Taeyeon didn’t wait. She approached a small group of women huddling near a side entrance, their faces obscured by the shadows of their hoods as they shared a single, glowing cigarette. Taeyeon pulled the photo from her pocket, her heart hammering against her ribs.

“Please,” she said, showing the photo. “Do you know where this lady went?”

The workers looked at each other, a silent communication passing between them. One woman, her hands stained a faint, ghostly blue, shook her head.

“No” the woman said. “They closed many lines here.”

“Anything you can tell…” Taeyeon’s voice cracked.

“Sorry.”

Taeyeon went to another group of women at the far right side of the complex.

“Please,” she said, her voice trembling again, but clear. “This woman. Do you know her? Was she here?”

The women went silent. They looked at the photo, then at Taeyeon’s expensive, mud-splattered coat. Finally, a woman with eyes as tired as the rusted metal behind her took a long drag of the cigarette and exhaled a plume of grey smoke.

“Si,” the woman said in a low rasp. “I remember her. The quiet one. She worked the midnight sorting.”

“Is she inside?” Taeyeon stepped forward, hope flare-up like a match in the dark. “Can I see her?”

The woman shook her head slowly. “Non più. She moved away a month back. They closed the sorting line.”

“Where?” Taeyeon’s voice cracked. “Did she say where she was going?”

The worker looked at her companions, a silent, cautious communication passing between them. “She didn’t say much. But she asked about the Indigo Basements. Down south. It’s hard work, Signorina. Dangerous. But they pay in cash and they don’t ask for papers.”

Taeyeon stepped back, the world spinning. A month. She was only thirty days behind a trail that had been cold for fifteen years.

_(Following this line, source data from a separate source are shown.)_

One subsystem of Model Exported from COBRA Toolbox (emilpaulitz/PCM), a genome-scale metabolic model of an organism or community that the file does not name: 5 reactions and 3 genes.

1. GTP 7,8-8,9-dihydrolase (diphosphate-forming), EC 3.5.4.25
   4 H2O, water + Guanosine triphosphate ⇌ 2 Orthophosphate + Formate + H+, proton + 2,5-Diamino-6-(5-phospho-D-ribosylamino)pyrimidin-4(3H)-one  (chloroplast)
   Genes: LOC119984607

2. 5-amino-6-(5-phospho-D-ribitylamino)uracil phosphohydrolase, EC 3.1.3.104
   H2O, water + 5-Amino-6-(5'-phospho-D-ribitylamino)uracil ⇌ Orthophosphate + 2 H+, proton + 5-Amino-6-(1-D-ribitylamino)uracil  (chloroplast)
   Genes: LOC119992028 or LOC120001036

3. diaminohydroxyphosphoribosylaminopyrimidine deaminase; 3.5.4.26
   H2O, water + H+, proton + 2,5-Diamino-6-(5-phospho-D-ribosylamino)pyrimidin-4(3H)-one → Ammonia + 5-Amino-6-(5'-phosphoribosylamino)uracil  (chloroplast)

4. aminodioxyphosphoribosylaminopyrimidine reductase; 1.1.1.193
   NADPH + H+, proton + 5-Amino-6-(5'-phosphoribosylamino)uracil → NADP+ + 5-Amino-6-(5'-phospho-D-ribitylamino)uracil  (chloroplast)

5. riboflavin synthase; 2.5.1.9
   2 6,7-Dimethyl-8-(D-ribityl)lumazine → 5-Amino-6-(1-D-ribitylamino)uracil + Riboflavin  (chloroplast)

Subsystem: MetaCyc:flavin biosynthesis I (bacteria and plants)
  2-Carboxy-2,5-dihydro-5-oxofuran-2-acetate <=> 2-Oxo-2,3-dihydrofuran-5-acetate. 2-Carboxy-2,5-dihydro-5-oxofuran-2-acetate <=> 2-Oxo-2,3-dihydrofuran-5-acetate + CO2 (R03470, EC 4.1.1.44). Catalysed by 4-carboxymuconolactone decarboxylase: pcaC (ABWH93_14970).
  Carbamate <=> Carbamoyl phosphate. ATP + Carbamate <=> ADP + Carbamoyl phosphate (R01395, EC 6.3.5.5). Catalysed by carbamoyl-phosphate synthase large subunit: carB; carbamoyl-phosphate synthase small subunit: carA.
  Glutaminyl-tRNA <=> L-Glutamyl-tRNA(Gln). Glutaminyl-tRNA + L-Glutamate + Orthophosphate + ADP <=> L-Glutamyl-tRNA(Gln) + L-Glutamine + ATP + H2O (R03905, EC 6.3.5.7). Catalysed by aspartyl-tRNA(Asn)/glutamyl-tRNA(Gln) amidotransferase subunit B: gatB (ABWH93_03140).
  trans-3-Hydroxy-L-proline <=> 1-Pyrroline-2-carboxylate. trans-3-Hydroxy-L-proline <=> 1-Pyrroline-2-carboxylate + H2O (R04374, EC 4.2.1.77). Catalysed by trans-L-3-hydroxyproline dehydratase: ABWH93_15790.
  gamma-L-Glutamyl-L-2-aminobutyrate <=> Ophthalmate. ATP + gamma-L-Glutamyl-L-2-aminobutyrate + Glycine <=> ADP + Orthophosphate + Ophthalmate (R10994, EC 6.3.2.3). Catalysed by glutathione synthase: gshB.
  Acyl-[acyl-carrier protein] + Malonyl-[acyl-carrier protein] <=> 3-Oxoacyl-[acyl-carrier protein] + CO2 + Acyl-carrier protein (R02768, EC 2.3.1.179, 2.3.1.41). Catalysed by 3-oxoacyl-[acyl-carrier-protein] synthase I: fabB; 3-oxoacyl-[acyl-carrier-protein] synthase II: fabF.

Other genes on the map
  ccoO (ABWH93_13810): cytochrome c oxidase cbb3-type subunit II [K00405]
  petB (ABWH93_11430): ubiquinol-cytochrome c reductase cytochrome b subunit [K00412]
  atpD (ABWH93_07735): F-type H+/Na+-transporting ATPase subunit beta [K02112; EC 7.1.2.2, 7.2.2.1]

Modules complete in this genome
  De novo purine biosynthesis, PRPP + glutamine => IMP (M00048)
  Adenine ribonucleotide biosynthesis, IMP => ADP,ATP (M00049)
  Cytochrome c oxidase, cbb3-type (M00156)
  Citrate cycle, second carbon oxidation, 2-oxoglutarate => oxaloacetate (M00011)
  Cytochrome bc1 complex respiratory unit (M00151)
  Isoleucine biosynthesis, threonine => 2-oxobutanoate => isoleucine (M00570)
  UDP-GlcNAc biosynthesis, prokaryotes, Fru-6P => UDP-GlcNAc (M00909)
  UDP-MurNAc biosynthesis, Fru-6P => UDP-MurNAc (M00995)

The “Indigo Basements? What’s that?”

Gianna stepped out of the shadows, her face etched with weathered pity. “I heard, Signorina. The basements… that is a dark place to go.”

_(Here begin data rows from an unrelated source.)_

MNXR17217_i | RNA + ribonucleoside diphosphate <-> RNA + phosphate | intracellular | 2.7.7.56, 2.7.7.8 | MetaCyc_GIX4_602_MONOMER or MetaCyc_GIX4_722_MONOMER or MetaCyc_GIX4_198_MONOMER | -
MNXR61660_i | RNA + H2O <-> a 3' phosphooligonucleotide + nucleoside 3'-phosphate | intracellular | 3.1.27.1, 3.1.27.5 | MetaCyc_GIX4_416_MONOMER or MetaCyc_GIX4_1207_MONOMER or MetaCyc_GIX4_1989_MONOMER | -
Nucleoside-2',3'-cyclic-phosphate 3'-nucleotidohydrolase | H2O + a nucleoside 2',3'-cyclic phosphate <-> H(+) + nucleoside 3'-phosphate | intracellular | 3.1.4.16 | MetaCyc_GIX4_602_MONOMER | -
ATP:nucleoside-diphosphate phosphotransferase | H(+) + ATP + ribonucleoside diphosphate <-> ribonucleoside triphosphate + ADP | intracellular | 2.7.4.6 | MetaCyc_GIX4_1625_MONOMER | -
MNXR63935_i | Dimethylallyl diphosphate + polynucleotide <-> diphosphate(3-) + a tRNA containing N6-dimethylallyladenosine | intracellular | 2.5.1.75 | MetaCyc_GIX4_67_MONOMER | -
MNXR55232_i | 2-Amino-4-hydroxy-6-hydroxymethyl-7,8-dihydropteridine diphosphate + 4-(β-D-ribofuranosyl)aminobenzene-5'-phosphate <-> 2 H(+) + diphosphate(3-) + 7,8-H2pterin-6-yl-methyl-4-(β-D-ribofuranosyl)aminobenzene 5'-phosphate | intracellular | - | MetaCyc_GIX4_68_MONOMER | -
MNXR20176_i | a biotinylated [BCCP monomer] + diphosphate(3-) + AMP <-> a [biotin-carboxyl-carrier protein monomer] + ATP + biotin | intracellular | 6.3.4.15 | MetaCyc_GIX4_1071_MONOMER | -
MNXR24306_i | a polycistronic tRNA precursor <-> a polycistronic tRNA precursor + a tRNA precursor with a 5' extension and a long 3' trailer | intracellular | 3.1.26.12 | MetaCyc_GIX4_416_MONOMER or MetaCyc_GIX4_1207_MONOMER or MetaCyc_GIX4_1983_MONOMER or MetaCyc_GIX4_1989_MONOMER | -
MNXR9881_i | 2 H2O + CTP(3-) <-> H(+) + 2 H(+) + CMP + 2 phosphate | intracellular | 3.6.1.5 | - | -
MNXR63788_i | H(+) + a palmitoyl-[acp] + malonyl-CoA <-> a 3-oxo-stearoyl-[acp] + CoA + CO(2) | intracellular | 2.3.1.41 | MetaCyc_GIX4_832_MONOMER or MetaCyc_GIX4_1048_MONOMER or MetaCyc_GIX4_1142_MONOMER or MetaCyc_GIX4_1501_MONOMER | -
MNXR63289_i | H(+) + 2-acetyllactate + an oxidized electron acceptor <-> CO(2) + butane-2,3-dione + AH2 | intracellular | - | - | -
MNXR62038_i | chloroacetaldehyde + AH2 <-> 2-chloroethanol + an oxidized electron acceptor | intracellular | 1.1.99.- | - | -
MNXR62003_i | AH2 + 3'-ketolactose <-> an oxidized electron acceptor + alpha-lactose | intracellular | 1.1.99.13 | - | -
NADH:acceptor oxidoreductase | H(+) + NADH(2-) + an oxidized electron acceptor <-> AH2 + NAD(+) | intracellular | 1.6.99.3, 1.6.99.5 | MetaCyc_GIX4_259_MONOMER | -
donor:hydrogen-peroxide oxidoreductase | 2 H2O + an oxidized electron acceptor <-> hydrogen peroxide + AH2 | intracellular | 1.11.1.16, 1.11.1.21, 1.11.1.7 | MetaCyc_GIX4_1278_MONOMER | -
MNXR23954_i | H(+) + NADH(2-) + a trans hexadecenoyl-[acp] <-> a palmitoyl-[acp] + NAD(+) | intracellular | 1.3.1.9 | - | -
MNXR23883_i | H(+) + NADPH + a trans hexadecenoyl-[acp] <-> a palmitoyl-[acp] + NADP(+) | intracellular | 1.3.1.39 | - | -
MNXR64037_i | H(+) + a cis,cis-delta9,21-3-oxo-C40:2-[acp] + NADPH <-> a cis,cis-delta9,21-3-hydroxyC40:2-[acp] + NADP(+) | intracellular | 1.1.1.100 | MetaCyc_GIX4_262_MONOMER or MetaCyc_GIX4_1503_MONOMER | -
MNXR64025_i | H(+) + a cis,cis-delta17,35-3-oxo-C54:2-[acp] + NADPH <-> a cis,cis-delta17,35-3-hydroxyC54:2-[acp] + NADP(+) | intracellular | 1.1.1.100 | MetaCyc_GIX4_262_MONOMER or MetaCyc_GIX4_1503_MONOMER | -
MNXR64058_i | H(+) + a cis,cis-delta5,17-3-oxo-C36:2-[acp] + NADPH <-> a cis,cis-delta5,17-3-hydroxyC36:2[acp] + NADP(+) | intracellular | 1.1.1.100 | MetaCyc_GIX4_262_MONOMER or MetaCyc_GIX4_1503_MONOMER | -
RXN3O-5293 | a stearoyl-[acp] + NADP(+) <-> a trans-octadec-2-enoyl-[acp] + NADPH + H(+) | intracellular | - | - | -
MNXR23934_i | H(+) + NADH(2-) + a trans-octadec-2-enoyl-[acp] <-> a stearoyl-[acp] + NAD(+) | intracellular | 1.3.1.9 | - | -
MNXR61936_i | 2 H(+) + NADH(2-) + sirohydrochlorin <-> H(+) + precorrin-2(7-) + NAD(+) | intracellular | 1.3.1.76 | MetaCyc_GIX4_1840_MONOMER | -
MNXR26379_i | 2 H(+) + NADH(2-) + urate <-> 9H-xanthine + H2O + NAD(+) | intracellular | 1.17.1.4 | - | -
MNXR62045_i | 5 H(+) + NADH(2-) + L-glutamine residue <-> 4 H(+) + an ubiquinol + NAD(+) | intracellular | 1.6.5.3 | MetaCyc_GIX4_253_MONOMER or MetaCyc_GIX4_259_MONOMER or MetaCyc_GIX4_248_MONOMER or MetaCyc_GIX4_249_MONOMER or MetaCyc_GIX4_250_MONOMER or MetaCyc_GIX4_251_MONOMER or MetaCyc_GIX4_252_MONOMER or MetaCyc_GIX4_254_MONOMER or MetaCyc_GIX4_255_MONOMER or MetaCyc_GIX4_256_MONOMER or MetaCyc_GIX4_257_MONOMER or MetaCyc_GIX4_258_MONOMER or MetaCyc_GIX4_260_MONOMER or MetaCyc_GIX4_261_MONOMER | -
MNXR64189_i | succinate(2-) + L-glutamine residue <-> an ubiquinol + fumarate(2-) | intracellular | 1.3.5.1 | MetaCyc_GIX4_350_MONOMER or MetaCyc_GIX4_351_MONOMER or MetaCyc_GIX4_352_MONOMER | -
MNXR61449_i | 2 a reduced c-type cytochrome + L-glutamine residue <-> an ubiquinol + 2 ferricytochrome c | intracellular | 1.10.2.2 | MetaCyc_GIX4_1775_MONOMER or MetaCyc_GIX4_1776_MONOMER or MetaCyc_GIX4_1777_MONOMER | -
MNXR63912_i | H(+) + NADH(2-) + L-glutamine residue <-> an ubiquinol + NAD(+) | intracellular | 1.6.5.3, 1.6.5.9 | MetaCyc_GIX4_253_MONOMER or MetaCyc_GIX4_259_MONOMER | -
MNXR62394_i | H2O + pyruvate + L-glutamine residue <-> CO(2) + an ubiquinol + acetate | intracellular | 1.2.5.1 | MetaCyc_GIX4_1505_MONOMER | -
MNXR62271_i | ethanol + L-glutamine residue <-> an ubiquinol + acetaldehyde | intracellular | 1.1.5.5 | MetaCyc_GIX4_1406_MONOMER | -
MNXR63906_i | 4 H(+) + 2 H2O + 2 L-glutamine residue <-> 4 H(+) + 2 an ubiquinol + dioxygen | intracellular | 1.10.3.- | - | -
L-phenylalanine,tetrahydrobiopterin:oxygen oxidoreductase(4-hydroxylating) | 5,6,7,8-tetrahydrobiopterin + dioxygen + L-phenylalanine <-> 4a-hydroxytetrahydrobiopterin + L-tyrosine zwitterion | intracellular | 1.14.16.1 | - | -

What Gianna explained to her was more like a death sentence disguised as a job, located in the deep industrial pockets where the city’s waste was hidden. They were illegal, unventilated underground workshops where workers use toxic chemicals and sandblasting to distress denim, trade-off their health for a few Euros in an air thick with indigo dust.

“Why would Jessica be there?!” she regained her composure. “I don’t care,” Taeyeon whispered, clutching the photo to her chest. “I’m going.”

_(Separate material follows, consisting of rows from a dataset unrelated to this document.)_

CFT073 (PaulineGHG/aucomana): pyruvate fermentation to butanoate
Organism: an organism or community that the file does not name
4 reactions and 9 genes.

reaction | equation | compartment | EC | gene rule | PMID
pyruvate oxidoreductase | 2 an oxidized ferredoxin [iron-sulfur] cluster + pyruvate + CoA <-> acetyl-CoA + CO2 + 2 a reduced ferredoxin [iron-sulfur] cluster + H+ | cytosol | - | c1127 | -
Probable acetyl-CoA acetyltransferase | 2 acetyl-CoA <-> CoA + acetoacetyl-CoA | cytosol | - | (c4792) or (c2767) or (c2887) or (c3441) | -
(S)-3-Hydroxybutanoyl-CoA:NAD+ oxidoreductase | (S)-3-hydroxybutanoyl-CoA + NAD+ <-> acetoacetyl-CoA + NADH + H+ | cytosol | - | (c2886) or (c4793) or (c2467) | -
(S)-3-hydroxybutanoyl-CoA dehydrogenase | (S)-3-hydroxybutanoyl-CoA <-> H2O + crotonyl-CoA | cytosol | - | (c5023) or (c2886) | -

Genes: c4792, c2767, c2887, c3441, c1127, c2886, c4793, c2467, c5023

The triumph in Taeyeon’s chest didn’t vanish, but it sharpened into a desperate, focused edge. After fifteen years, she was finally close enough to feel the heat of the trail.


Diary Entry: September 20th

Location: Somewhere in Bovisa

“I stayed in my room last night and watched the shadows on the wall. The wallpaper is peeling, Jess, and it looks like the skin of something that gave up a long time ago. I think about those years after the rings—how we thought we were so clever, hiding our hearts in plain sight. I can still feel the heat of your hand on my shoulder in the bus.

The world is starting to feel thin. I tasted an orange today, but it was like chewing on a cloud—no juice, no tang. And I heard a sound today at the warehouse… that didn’t belong to the machines. I think the city is trying to tell me that I’m running out of road. But I found where you were. I touched the same rusted gate you must have touched. I’m following the thread, even if it’s the last thing I ever do. I love you.”